Reaction sequence 1:
1) Acetyl-[acyl-carrier protein] + Malonyl-[acyl-carrier protein] => Acetoacetyl-[acp]. Acetyl-[acyl-carrier protein] + Malonyl-[acyl-carrier protein] <=> Acetoacetyl-[acp] + CO2 + Acyl-carrier protein (R04355, EC 2.3.1.179, 2.3.1.41). Catalysed by 3-oxoacyl-[acyl-carrier-protein] synthase I: fabB (ACI7YQ_11995); 3-oxoacyl-[acyl-carrier-protein] synthase II: fabF (ACI7YQ_08100).
2) Acetoacetyl-[acp] <=> (3R)-3-Hydroxybutanoyl-[acyl-carrier protein]. (3R)-3-Hydroxybutanoyl-[acyl-carrier protein] + NADP+ <=> Acetoacetyl-[acp] + NADPH + H+ (R04533, EC 1.1.1.100). Catalysed by 3-oxoacyl-[acyl-carrier protein] reductase: fabG (ACI7YQ_08090).
3) (3R)-3-Hydroxybutanoyl-[acyl-carrier protein] <=> But-2-enoyl-[acyl-carrier protein]. (3R)-3-Hydroxybutanoyl-[acyl-carrier protein] <=> But-2-enoyl-[acyl-carrier protein] + H2O (R04428, EC 4.2.1.59). Catalysed by 3-hydroxyacyl-[acyl-carrier protein] dehydratase / trans-2-decenoyl-[acyl-carrier protein] isomerase: fabA (ACI7YQ_09735); 3-hydroxyacyl-[acyl-carrier-protein] dehydratase: fabZ (ACI7YQ_04570).
4) But-2-enoyl-[acyl-carrier protein] <=> Butyryl-[acp]. Butyryl-[acp] + NAD+ <=> But-2-enoyl-[acyl-carrier protein] + NADH + H+ (R04429, EC 1.3.1.9). Catalysed by enoyl-[acyl-carrier protein] reductase / trans-2-enoyl-CoA reductase (NAD+): fabV (ACI7YQ_16360).
5) Butyryl-[acp] + Malonyl-[acyl-carrier protein] => 3-Oxohexanoyl-[acp]. Butyryl-[acp] + Malonyl-[acyl-carrier protein] <=> 3-Oxohexanoyl-[acp] + CO2 + Acyl-carrier protein (R04952, EC 2.3.1.179, 2.3.1.41). Catalysed by 3-oxoacyl-[acyl-carrier-protein] synthase I: fabB; 3-oxoacyl-[acyl-carrier-protein] synthase II: fabF.
6) 3-Oxohexanoyl-[acp] <=> (3R)-3-Hydroxyhexanoyl-[acyl-carrier protein]. (3R)-3-Hydroxyhexanoyl-[acyl-carrier protein] + NADP+ <=> 3-Oxohexanoyl-[acp] + NADPH + H+ (R04953, EC 1.1.1.100). Catalysed by 3-oxoacyl-[acyl-carrier protein] reductase: fabG.
7) (3R)-3-Hydroxyhexanoyl-[acyl-carrier protein] <=> trans-Hex-2-enoyl-[acp]. (3R)-3-Hydroxyhexanoyl-[acyl-carrier protein] <=> trans-Hex-2-enoyl-[acp] + H2O (R04954, EC 4.2.1.59). Catalysed by 3-hydroxyacyl-[acyl-carrier protein] dehydratase / trans-2-decenoyl-[acyl-carrier protein] isomerase: fabA; 3-hydroxyacyl-[acyl-carrier-protein] dehydratase: fabZ.
8) trans-Hex-2-enoyl-[acp] <=> Hexanoyl-[acp]. Hexanoyl-[acp] + NAD+ <=> trans-Hex-2-enoyl-[acp] + NADH + H+ (R04955, EC 1.3.1.9). Catalysed by enoyl-[acyl-carrier protein] reductase / trans-2-enoyl-CoA reductase (NAD+): fabV.
9) Hexanoyl-[acp] + Malonyl-[acyl-carrier protein] => 3-Oxooctanoyl-[acp]. Hexanoyl-[acp] + Malonyl-[acyl-carrier protein] <=> 3-Oxooctanoyl-[acp] + CO2 + Acyl-carrier protein (R04957, EC 2.3.1.179, 2.3.1.41). Catalysed by 3-oxoacyl-[acyl-carrier-protein] synthase I: fabB; 3-oxoacyl-[acyl-carrier-protein] synthase II: fabF.
10) 3-Oxooctanoyl-[acp] <=> (3R)-3-Hydroxyoctanoyl-[acyl-carrier protein]. (3R)-3-Hydroxyoctanoyl-[acyl-carrier protein] + NADP+ <=> 3-Oxooctanoyl-[acp] + NADPH + H+ (R04536, EC 1.1.1.100). Catalysed by 3-oxoacyl-[acyl-carrier protein] reductase: fabG.
11) (3R)-3-Hydroxyoctanoyl-[acyl-carrier protein] <=> trans-Oct-2-enoyl-[acp]. (3R)-3-Hydroxyoctanoyl-[acyl-carrier protein] <=> trans-Oct-2-enoyl-[acp] + H2O (R04537, EC 4.2.1.59). Catalysed by 3-hydroxyacyl-[acyl-carrier protein] dehydratase / trans-2-decenoyl-[acyl-carrier protein] isomerase: fabA; 3-hydroxyacyl-[acyl-carrier-protein] dehydratase: fabZ.
12) trans-Oct-2-enoyl-[acp] <=> Octanoyl-[acp]. Octanoyl-[acp] + NAD+ <=> trans-Oct-2-enoyl-[acp] + NADH + H+ (R04958, EC 1.3.1.9). Catalysed by enoyl-[acyl-carrier protein] reductase / trans-2-enoyl-CoA reductase (NAD+): fabV.
13) Octanoyl-[acp] + Malonyl-[acyl-carrier protein] => 3-Oxodecanoyl-[acp]. Octanoyl-[acp] + Malonyl-[acyl-carrier protein] <=> 3-Oxodecanoyl-[acp] + CO2 + Acyl-carrier protein (R04960, EC 2.3.1.179, 2.3.1.41). Catalysed by 3-oxoacyl-[acyl-carrier-protein] synthase I: fabB; 3-oxoacyl-[acyl-carrier-protein] synthase II: fabF.
14) 3-Oxodecanoyl-[acp] <=> (3R)-3-Hydroxydecanoyl-[acyl-carrier protein]. (3R)-3-Hydroxydecanoyl-[acyl-carrier protein] + NADP+ <=> 3-Oxodecanoyl-[acp] + NADPH (R04534, EC 1.1.1.100). Catalysed by 3-oxoacyl-[acyl-carrier protein] reductase: fabG.
15) (3R)-3-Hydroxydecanoyl-[acyl-carrier protein] <=> trans-Dec-2-enoyl-[acp]. (3R)-3-Hydroxydecanoyl-[acyl-carrier protein] <=> trans-Dec-2-enoyl-[acp] + H2O (R04535, EC 4.2.1.59). Catalysed by 3-hydroxyacyl-[acyl-carrier protein] dehydratase / trans-2-decenoyl-[acyl-carrier protein] isomerase: fabA; 3-hydroxyacyl-[acyl-carrier-protein] dehydratase: fabZ.
16) trans-Dec-2-enoyl-[acp] <=> Decanoyl-[acp]. Decanoyl-[acp] + NAD+ <=> trans-Dec-2-enoyl-[acp] + NADH + H+ (R04961, EC 1.3.1.9). Catalysed by enoyl-[acyl-carrier protein] reductase / trans-2-enoyl-CoA reductase (NAD+): fabV.
17) Decanoyl-[acp] + Malonyl-[acyl-carrier protein] => 3-Oxododecanoyl-[acp]. Decanoyl-[acp] + Malonyl-[acyl-carrier protein] <=> 3-Oxododecanoyl-[acp] + CO2 + Acyl-carrier protein (R04963, EC 2.3.1.179, 2.3.1.41). Catalysed by 3-oxoacyl-[acyl-carrier-protein] synthase I: fabB; 3-oxoacyl-[acyl-carrier-protein] synthase II: fabF.
18) 3-Oxododecanoyl-[acp] <=> (3R)-3-Hydroxydodecanoyl-[acyl-carrier protein]. (3R)-3-Hydroxydodecanoyl-[acyl-carrier protein] + NADP+ <=> 3-Oxododecanoyl-[acp] + NADPH + H+ (R04964, EC 1.1.1.100). Catalysed by 3-oxoacyl-[acyl-carrier protein] reductase: fabG.
19) (3R)-3-Hydroxydodecanoyl-[acyl-carrier protein] <=> trans-Dodec-2-enoyl-[acp]. (3R)-3-Hydroxydodecanoyl-[acyl-carrier protein] <=> trans-Dodec-2-enoyl-[acp] + H2O (R04965, EC 4.2.1.59). Catalysed by 3-hydroxyacyl-[acyl-carrier protein] dehydratase / trans-2-decenoyl-[acyl-carrier protein] isomerase: fabA; 3-hydroxyacyl-[acyl-carrier-protein] dehydratase: fabZ.
20) trans-Dodec-2-enoyl-[acp] <=> Dodecanoyl-[acyl-carrier protein]. Dodecanoyl-[acyl-carrier protein] + NAD+ <=> trans-Dodec-2-enoyl-[acp] + NADH + H+ (R04724, EC 1.3.1.9). Catalysed by enoyl-[acyl-carrier protein] reductase / trans-2-enoyl-CoA reductase (NAD+): fabV.
21) Dodecanoyl-[acyl-carrier protein] + Malonyl-[acyl-carrier protein] => 3-Oxotetradecanoyl-[acp]. Dodecanoyl-[acyl-carrier protein] + Malonyl-[acyl-carrier protein] <=> 3-Oxotetradecanoyl-[acp] + CO2 + Acyl-carrier protein (R04726, EC 2.3.1.179, 2.3.1.41). Catalysed by 3-oxoacyl-[acyl-carrier-protein] synthase I: fabB; 3-oxoacyl-[acyl-carrier-protein] synthase II: fabF.
22) 3-Oxotetradecanoyl-[acp] <=> (3R)-3-Hydroxytetradecanoyl-[acyl-carrier protein]. (3R)-3-Hydroxytetradecanoyl-[acyl-carrier protein] + NADP+ <=> 3-Oxotetradecanoyl-[acp] + NADPH + H+ (R04566, EC 1.1.1.100). Catalysed by 3-oxoacyl-[acyl-carrier protein] reductase: fabG.
23) (3R)-3-Hydroxytetradecanoyl-[acyl-carrier protein] <=> trans-Tetradec-2-enoyl-[acp]. (3R)-3-Hydroxytetradecanoyl-[acyl-carrier protein] <=> trans-Tetradec-2-enoyl-[acp] + H2O (R04568, EC 4.2.1.59). Catalysed by 3-hydroxyacyl-[acyl-carrier protein] dehydratase / trans-2-decenoyl-[acyl-carrier protein] isomerase: fabA; 3-hydroxyacyl-[acyl-carrier-protein] dehydratase: fabZ.
24) trans-Tetradec-2-enoyl-[acp] <=> Tetradecanoyl-[acp]. Tetradecanoyl-[acp] + NAD+ <=> trans-Tetradec-2-enoyl-[acp] + NADH + H+ (R04966, EC 1.3.1.9). Catalysed by enoyl-[acyl-carrier protein] reductase / trans-2-enoyl-CoA reductase (NAD+): fabV.
25) Tetradecanoyl-[acp] + Malonyl-[acyl-carrier protein] => 3-Oxohexadecanoyl-[acp]. Tetradecanoyl-[acp] + Malonyl-[acyl-carrier protein] <=> 3-Oxohexadecanoyl-[acp] + CO2 + Acyl-carrier protein (R04968, EC 2.3.1.179, 2.3.1.41). Catalysed by 3-oxoacyl-[acyl-carrier-protein] synthase I: fabB; 3-oxoacyl-[acyl-carrier-protein] synthase II: fabF.
26) 3-Oxohexadecanoyl-[acp] <=> (3R)-3-Hydroxypalmitoyl-[acyl-carrier protein]. (3R)-3-Hydroxypalmitoyl-[acyl-carrier protein] + NADP+ <=> 3-Oxohexadecanoyl-[acp] + NADPH + H+ (R04543, EC 1.1.1.100). Catalysed by 3-oxoacyl-[acyl-carrier protein] reductase: fabG.
27) (3R)-3-Hydroxypalmitoyl-[acyl-carrier protein] <=> trans-Hexadec-2-enoyl-[acp]. (3R)-3-Hydroxypalmitoyl-[acyl-carrier protein] <=> trans-Hexadec-2-enoyl-[acp] + H2O (R04544, EC 4.2.1.59). Catalysed by 3-hydroxyacyl-[acyl-carrier protein] dehydratase / trans-2-decenoyl-[acyl-carrier protein] isomerase: fabA; 3-hydroxyacyl-[acyl-carrier-protein] dehydratase: fabZ.
28) trans-Hexadec-2-enoyl-[acp] <=> Hexadecanoyl-[acp]. Hexadecanoyl-[acp] + NAD+ <=> trans-Hexadec-2-enoyl-[acp] + NADH + H+ (R04969, EC 1.3.1.9). Catalysed by enoyl-[acyl-carrier protein] reductase / trans-2-enoyl-CoA reductase (NAD+): fabV.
□ □ □ □ □
*Work to complete*: Find how many lines in the listing above contain the word "Hydroxytetradecanoyl", then state that number by itself.

*Task solution*: 2